3 Barbarossa's sword – Hitler's armed forces in 1941

Carrying fear before them and expectation behind – Hitler's panzer arm

Materiel
deficiencies within the army were in no way a sudden or surprising occurrence, having dogged it since the start of the war. They could hardly be attributed to battlefield losses which had been relatively light. Instead, the lack of coherent overall direction, systemic inefficiency, corrupt officialdom, rivalries between the armed services, stifling bureaucracy, and the poorly co-ordinated actions of economic planners, military commanders and industrialists led to the army's predicament. Added to this was the inherent shortage of manpower, raw materials and specialised machine tools. The result was plain; while the
Soviet Union and
Britain almost doubled their armament production in only the second year of the war, and the
United States tripled theirs,
Germany's armament production stagnated and achieved no further growth between 1940 and 1941.
1

Beyond administrative complexities, Germany's armament industry also suffered from structural flaws owing to the specialised assembly process which, as a rule, turned out technically advanced, high-quality weapons in a daunting multiplicity of makes and designs, but for these reasons proved unsuited to the demands of mass production.
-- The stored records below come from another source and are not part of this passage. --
Organism: Rattus norvegicus

Inferred computationally, by protein orthology, from the curated human pathway; names of forms and residue numbers follow that pathway's proteins.

Steps (the source gives no order):

1. HRH2 binds HRH2 antagonists
Equation: HRH2 [plasma membrane] + HRH2 antagonists [extracellular region] => HRH2:HRH2 antagonists [plasma membrane]
Where:
  HRH2 antagonists = any of CIM, ranitidine, famotidine, nizatidine
  CIM = cimetidine [Guide to Pharmacology:1231]
  ranitidine = ranitidine [Guide to Pharmacology:1234]
  famotidine = famotidine [Guide to Pharmacology:7074]
  nizatidine = nizatidine [Guide to Pharmacology:7248]
  HRH2:HRH2 antagonists = complex of HRH2, HRH2 antagonists
Evidence (PubMed): 2905640, 9311023, 18157166, 6128216, 6120235, 4401751, 2875864, 23728637

2. HRH4 binds Hist
Equation: HRH4 [plasma membrane] + Hist [extracellular region] => HRH4:Hist [plasma membrane]
Where:
  Hist = histaminium
  HRH4:Hist = complex of HRH4, Hist
Evidence (PubMed): 11118334

3. HRH1 binds hist
Equation: HRH1 [plasma membrane] + Hist [extracellular region] => HRH1:Hist [plasma membrane]
Where:
  HRH1:Hist = complex of HRH1, Hist
Evidence (PubMed): 8280179, 2155607

4. HRH1 binds HRH1 inverse agonists
Equation: HRH1 [plasma membrane] + HRH1 inverse agonists [extracellular region] => HRH1:HRH1 inverse agonists [plasma membrane]
Where:
  HRH1 inverse agonists = any of alimemazine, Endep®, aripiprazole, astemizole, azelastine, cetirizine, chlorpheniramine, chlorpromazine, clemastine, cyclizine, cyproheptadine, desloratadine, diphenhydramine, dosulepin, doxepin, epinastine, fexofenadine, hydroxyzine, ketotifen, loratadine, mepyramine, mizolastine, molindone, perphenazine, pitolisant, promethazine, rupatadine, terfenadine, thiothixene, tripelennamine, triprolidine, ORG-5222, HF-1854, fluphenazine, R-6218, R-1625, loxapine, LY-170053, ZM-204636, TP-21, Eskazinyl®, CP-88059, bilastine
  alimemazine = alimemazine [Guide to Pharmacology:7237]
  Endep® = amitriptyline [Guide to Pharmacology:200]
  aripiprazole = aripiprazole [Guide to Pharmacology:34]
  astemizole = astemizole [Guide to Pharmacology:2603]
  azelastine = azelastine [Guide to Pharmacology:7121]
  cetirizine = cetirizine [Guide to Pharmacology:1222]
  chlorpheniramine = chlorpheniramine [Guide to Pharmacology:6976]
  chlorpromazine = chlorpromazine [Guide to Pharmacology:83]
  clemastine = clemastine [Guide to Pharmacology:6063]
  cyclizine = cyclizine [Guide to Pharmacology:7151]
  cyproheptadine = cyproheptadine [Guide to Pharmacology:277]
  desloratadine = desloratadine [Guide to Pharmacology:7157]
  diphenhydramine = diphenhydramine [Guide to Pharmacology:1224]
  dosulepin = dosulepin [Guide to Pharmacology:7549]
  doxepin = doxepin [Guide to Pharmacology:1225]
  epinastine = epinastine [Guide to Pharmacology:7176]
  fexofenadine = fexofenadine [Guide to Pharmacology:4819]
  hydroxyzine = hydroxyzine [Guide to Pharmacology:7199]
  ketotifen = ketotifen [Guide to Pharmacology:7206]
  loratadine = loratadine [Guide to Pharmacology:7216]
  mepyramine = mepyramine [Guide to Pharmacology:1227]
  mizolastine = mizolastine [Guide to Pharmacology:10102]
  molindone = molindone [Guide to Pharmacology:207]
  perphenazine = perphenazine [Guide to Pharmacology:209]
  pitolisant = pitolisant [Guide to Pharmacology:8924]
  promethazine = promethazine [Guide to Pharmacology:7282]
  rupatadine = rupatadine [Guide to Pharmacology:10103]
  terfenadine = terfenadine [Guide to Pharmacology:2608]
  thiothixene = thiothixene [Guide to Pharmacology:212]
  tripelennamine = tripelennamine [Guide to Pharmacology:7318]
  triprolidine = triprolidine [Guide to Pharmacology:1228]
  ORG-5222 = asenapine [Guide to Pharmacology:22]
  HF-1854 = clozapine [Guide to Pharmacology:38]
  fluphenazine = fluphenazine [Guide to Pharmacology:204]
  R-6218 = fluspirilene [Guide to Pharmacology:85]
  R-1625 = haloperidol [Guide to Pharmacology:86]
  loxapine = loxapine [Guide to Pharmacology:205]
  LY-170053 = olanzapine [Guide to Pharmacology:47]
  ZM-204636 = quetiapine [Guide to Pharmacology:50]
  TP-21 = thioridazine [Guide to Pharmacology:100]
  Eskazinyl® = trifluoperazine [Guide to Pharmacology:214]
  CP-88059 = ziprasidone [Guide to Pharmacology:59]
  bilastine = bilastine [Guide to Pharmacology:11579]
  HRH1:HRH1 inverse agonists = complex of HRH1, HRH1 inverse agonists
Evidence (PubMed): 21036230, 10633171, 31582993, 22455874, 26084539

5. HRH3 binds pitosilant
Equation: pitolisant [extracellular region] + HRH3 [plasma membrane] => HRH3:pitosilant [plasma membrane]
Where:
  HRH3:pitosilant = complex of pitolisant, HRH3
Evidence (PubMed): 6188956, 24107292, 17005916

6. HRH2 binds hist
Equation: HRH2 [plasma membrane] + Hist [extracellular region] => HRH2:histamine [plasma membrane]
Where:
  HRH2:histamine = complex of HRH2, Hist
Evidence (PubMed): 1714721, 2553705

7. HRH3 binds Hist
Equation: Hist [extracellular region] + HRH3 [plasma membrane] => HRH3:Hist [plasma membrane]
Where:
  HRH3:Hist = complex of Hist, HRH3
Evidence (PubMed): 12069903, 10347254

Genes (4): Hrh1, Hrh2, Hrh3, Hrh4

Pathway: Histamine receptors
Reactome R-RNO-390650

Parent pathway: Amine ligand-binding receptors

Evidence (PubMed): 9311023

Underscoring the extent of industrial dispersal and accordant organisational overlap is the bewildering array of armaments being constructed which at its height saw 425 different models of aircraft in production, and equipped the army with 150 different makes of trucks and motor-cycles.
2
Eventually the gross impracticality of this confused and inefficient system drew a harsh rebuke from
Hitler, who insisted in May 1941 that ‘more primitive, robust construction’ must follow with the introduction of ‘crude mass-production’.
3
Even if immediately enacted such measures would have
been too late to have any bearing on the assembling invasion force. However, they do reflect the lamentable state of the German war economy and its inability to come of age before the crucial turning point of the war was reached. Indeed, true reform of the armaments sector proved to be another whimsical flirtation of Hitler's erratic mind and soon succumbed to his over inflated self-assurance in the success of Barbarossa. Accordingly,
War Directive 32 (issued 11 June 1941) opened with the conceited claim: ‘After the destruction of the Soviet Armed Forces Germany and
Italy will be military masters of the European continent.’ It then went on to formally direct the main industrial effort towards the air force and navy.
4

The shift away from army production was not a new occurrence, having been a feature of the incoherent armaments policy pursued since the defeat of
France. After first reducing the size of the army in the wake of the victory in the west, the later prospect of an eastern campaign forced a reversal, increasing it to 180 divisions and doubling the number of armoured divisions. Yet, in spite of the extensive expansion, the army was relegated by the OKW to third place among the priorities of the three services – a decision that went unchallenged by Hitler and the OKH.
5
Again, rank over-confidence in the coming campaign was to blame, with
Jodl stating:

The next intended army operation can be easily carried through with the present strength and munitions allotment…If we must soon carry out such a great campaign then one can do it just the same with 12 panzer divisions as with 24 panzer brigades as more will not be available before spring anyway. In that case one saves an enormous amount of auxiliary weapons and rearward services.
6

Echoing this audacious assessment, the army's weapons department later concluded that the reduced capacities and existing stockpiles would be sufficient to cope with ‘
all
conceivable future requirements of the war’.
7

The implications for Barbarossa were profound. Not only was the army lightly armed, but rectifying the problem by switching resources back to it would be a laborious process requiring many months before tangible results could be seen on the battlefield. Yet the short campaigning season and the time demands of the operational plan did not allow for this, meaning the war would have to be won rapidly without recourse to, or reliance on, new industrial production, which in any case was being squeezed to a trickle.